“Dramatic” Responses with Targeted Agent for Patients with CLL

January 2013, Vol 4, No 1

Atlanta, GA—Targeting Bruton’s tyrosine kinase (BTK) in patients with chronic lymphocytic leukemia (CLL) resulted in high response rates, without severe toxicity, according to the results of 2 studies that were presented at the 2012 American Society of Hematology meeting.

Data from one trial showed a 70% response rate in 116 patients treated with ibrutinib and a 22-month survival of 96% in previously untreated patients and 76% in the subgroup with relapsed/refractory CLL.

A second study reported at the meeting demonstrated objective responses in 83% of patients with high-risk CLL who were treated with ibrutinib.
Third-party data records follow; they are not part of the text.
A KEGG organism pathway
Organism: Enterococcus hirae (Prokaryotes > Bacteria > Bacilli > Enterococcus)

Reaction sequence 1
1) IMP => Xanthosine 5'-phosphate. IMP + NAD+ + H2O <=> Xanthosine 5'-phosphate + NADH + H+ (R01130, EC 1.1.1.205). Catalysed by IMP dehydrogenase: EHR_04990.
2) Xanthosine 5'-phosphate => GMP. ATP + Xanthosine 5'-phosphate + Ammonia <=> AMP + Diphosphate + GMP (R01230, EC 6.3.5.2). Catalysed by GMP synthase (glutamine-hydrolysing): guaA (EHR_04745). Alternatively: ATP + Xanthosine 5'-phosphate + L-Glutamine + H2O <=> AMP + Diphosphate + GMP + L-Glutamate (R01231, EC 6.3.5.2). Catalysed by GMP synthase (glutamine-hydrolysing): guaA.
3) GMP <=> GDP. ATP + GMP <=> ADP + GDP (R00332, EC 2.7.4.8). Catalysed by guanylate kinase: gmk (EHR_05660), EHR_11785.
4) GDP <=> GTP. ATP + GDP <=> ADP + GTP (R00330, EC 2.7.4.6). Catalysed by nucleoside-diphosphate kinase: EHR_01450.

Reaction sequence 2
1) IMP => N6-(1,2-Dicarboxyethyl)-AMP. GTP + IMP + L-Aspartate <=> GDP + Orthophosphate + N6-(1,2-Dicarboxyethyl)-AMP (R01135, EC 6.3.4.4). Catalysed by adenylosuccinate synthase: EHR_04815.
2) N6-(1,2-Dicarboxyethyl)-AMP => AMP. N6-(1,2-Dicarboxyethyl)-AMP <=> Fumarate + AMP (R01083, EC 4.3.2.2). Catalysed by adenylosuccinate lyase: EHR_12950.
3) AMP <=> ADP. ATP + AMP <=> 2 ADP (R00127, EC 2.7.4.3). Catalysed by adenylate kinase: EHR_04455.
4) ADP <=> ATP. ATP + NDP <=> ADP + Nucleoside triphosphate (R00331, EC 2.7.4.6). Catalysed by nucleoside-diphosphate kinase: EHR_01450.

Reaction sequence 3
1) ADP => dADP. dADP + Thioredoxin disulfide + H2O <=> Thioredoxin + ADP (R02017, EC 1.17.4.1). Catalysed by ribonucleoside-diphosphate reductase alpha chain: EHR_02380, EHR_12480; ribonucleoside-diphosphate reductase beta chain: nrdF (EHR_02385).
2) dADP <=> dATP. ATP + dADP <=> ADP + dATP (R01137, EC 2.7.4.6). Catalysed by nucleoside-diphosphate kinase: EHR_01450.
3) New starting compound: GDP => dGDP. dGDP + Thioredoxin disulfide + H2O <=> GDP + Thioredoxin (R02019, EC 1.17.4.1). Catalysed by ribonucleoside-diphosphate reductase alpha chain: EHR_02380, EHR_12480; ribonucleoside-diphosphate reductase beta chain: nrdF.
4) dGDP <=> dGTP. ATP + dGDP <=> ADP + dGTP (R01857, EC 2.7.4.6). Catalysed by nucleoside-diphosphate kinase: EHR_01450.
5) New starting compound: CDP => dCDP. dCDP + Thioredoxin disulfide + H2O <=> Thioredoxin + CDP (R02024, EC 1.17.4.1). Catalysed by ribonucleoside-diphosphate reductase alpha chain: EHR_02380, EHR_12480; ribonucleoside-diphosphate reductase beta chain: nrdF.
6) dCDP => dCTP. ATP + dCDP <=> ADP + dCTP (R02326, EC 2.7.4.6). Catalysed by nucleoside-diphosphate kinase: EHR_01450.
7) New starting compound: UDP => dUDP. dUDP + Thioredoxin disulfide + H2O <=> Thioredoxin + UDP (R02018, EC 1.17.4.1). Catalysed by ribonucleoside-diphosphate reductase alpha chain: EHR_02380, EHR_12480; ribonucleoside-diphosphate reductase beta chain: nrdF.
8) dUDP => dUTP. ATP + dUDP <=> ADP + dUTP (R02331, EC 2.7.4.6). Catalysed by nucleoside-diphosphate kinase: EHR_01450.

Reaction sequence 4
1) 5-Phospho-alpha-D-ribose 1-diphosphate + L-Glutamine => 5-Phosphoribosylamine. 5-Phosphoribosylamine + Diphosphate + L-Glutamate <=> L-Glutamine + 5-Phospho-alpha-D-ribose 1-diphosphate + H2O (R01072, EC 2.4.2.14). Catalysed by amidophosphoribosyltransferase: EHR_12920.
2) 5-Phosphoribosylamine => 5'-Phosphoribosylglycinamide. ATP + 5-Phosphoribosylamine + Glycine <=> ADP + Orthophosphate + 5'-Phosphoribosylglycinamide (R04144, EC 6.3.4.13). Catalysed by phosphoribosylamine---glycine ligase: EHR_12890.
3) 5'-Phosphoribosylglycinamide => 5'-Phosphoribosyl-N-formylglycinamide. 10-Formyltetrahydrofolate + 5'-Phosphoribosylglycinamide <=> Tetrahydrofolate + 5'-Phosphoribosyl-N-formylglycinamide (R04325, EC 2.1.2.2). Catalysed by phosphoribosylglycinamide formyltransferase 1: EHR_12905.
4) 5'-Phosphoribosyl-N-formylglycinamide => 2-(Formamido)-N1-(5'-phosphoribosyl)acetamidine. ATP + 5'-Phosphoribosyl-N-formylglycinamide + L-Glutamine + H2O <=> ADP + Orthophosphate + 2-(Formamido)-N1-(5'-phosphoribosyl)acetamidine + L-Glutamate (R04463, EC 6.3.5.3). Catalysed by phosphoribosylformylglycinamidine synthase subunit PurS: EHR_12935; phosphoribosylformylglycinamidine synthase subunit PurQ / glutaminase: EHR_12930; phosphoribosylformylglycinamidine synthase subunit PurL: EHR_12925.
5) 2-(Formamido)-N1-(5'-phosphoribosyl)acetamidine => Aminoimidazole ribotide. ATP + 2-(Formamido)-N1-(5'-phosphoribosyl)acetamidine <=> ADP + Orthophosphate + Aminoimidazole ribotide (R04208, EC 6.3.3.1). Catalysed by phosphoribosylformylglycinamidine cyclo-ligase: EHR_12910.
6) Aminoimidazole ribotide => 5-Carboxyamino-1-(5-phospho-D-ribosyl)imidazole. Reaction R07404. No gene of this genome is placed on this step.
7) 5-Carboxyamino-1-(5-phospho-D-ribosyl)imidazole <=> 1-(5-Phospho-D-ribosyl)-5-amino-4-imidazolecarboxylate (R07405, EC 5.4.99.18). Catalysed by 5-(carboxyamino)imidazole ribonucleotide mutase: EHR_12965.
8) 1-(5-Phospho-D-ribosyl)-5-amino-4-imidazolecarboxylate <=> 1-(5'-Phosphoribosyl)-5-amino-4-(N-succinocarboxamide)-imidazole. ATP + 1-(5-Phospho-D-ribosyl)-5-amino-4-imidazolecarboxylate + L-Aspartate <=> ADP + Orthophosphate + 1-(5'-Phosphoribosyl)-5-amino-4-(N-succinocarboxamide)-imidazole (R04591, EC 6.3.2.6). Catalysed by phosphoribosylaminoimidazole-succinocarboxamide synthase: EHR_12940.
9) 1-(5'-Phosphoribosyl)-5-amino-4-(N-succinocarboxamide)-imidazole <=> 1-(5'-Phosphoribosyl)-5-amino-4-imidazolecarboxamide. 1-(5'-Phosphoribosyl)-5-amino-4-(N-succinocarboxamide)-imidazole <=> Fumarate + 1-(5'-Phosphoribosyl)-5-amino-4-imidazolecarboxamide (R04559, EC 4.3.2.2). Catalysed by adenylosuccinate lyase: EHR_12950.
10) 1-(5'-Phosphoribosyl)-5-amino-4-imidazolecarboxamide => 1-(5'-Phosphoribosyl)-5-formamido-4-imidazolecarboxamide. 10-Formyltetrahydrofolate + 1-(5'-Phosphoribosyl)-5-amino-4-imidazolecarboxamide <=> Tetrahydrofolate + 1-(5'-Phosphoribosyl)-5-formamido-4-imidazolecarboxamide (R04560, EC 2.1.2.3). Catalysed by phosphoribosylaminoimidazolecarboxamide formyltransferase / IMP cyclohydrolase: EHR_12895.
11) 1-(5'-Phosphoribosyl)-5-formamido-4-imidazolecarboxamide <=> IMP. IMP + H2O <=> 1-(5'-Phosphoribosyl)-5-formamido-4-imidazolecarboxamide (R01127, EC 3.5.4.10). Catalysed by phosphoribosylaminoimidazolecarboxamide formyltransferase / IMP cyclohydrolase: EHR_12895.
NHSL1: predicted functional interactions
Reactome functional interaction network. Organism: Homo sapiens.

- NHSL1 has a predicted functional interaction (classifier score) with GSK3B (0.88), NHSL3 (0.88).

“Ibrutinib has the potential to change the treatment landscape in CLL,” said John C. Byrd, MD, Director of Hematology at The Ohio State University Comprehensive Cancer Center in Columbus during a press conference.

BTK has emerged as a key player in the abnormal B-cell antigen receptor signaling that drives CLL and certain other B-cell diseases. Ibrutinib is one of several BTK inhibitors in development and is the farthest along in clinical investigation.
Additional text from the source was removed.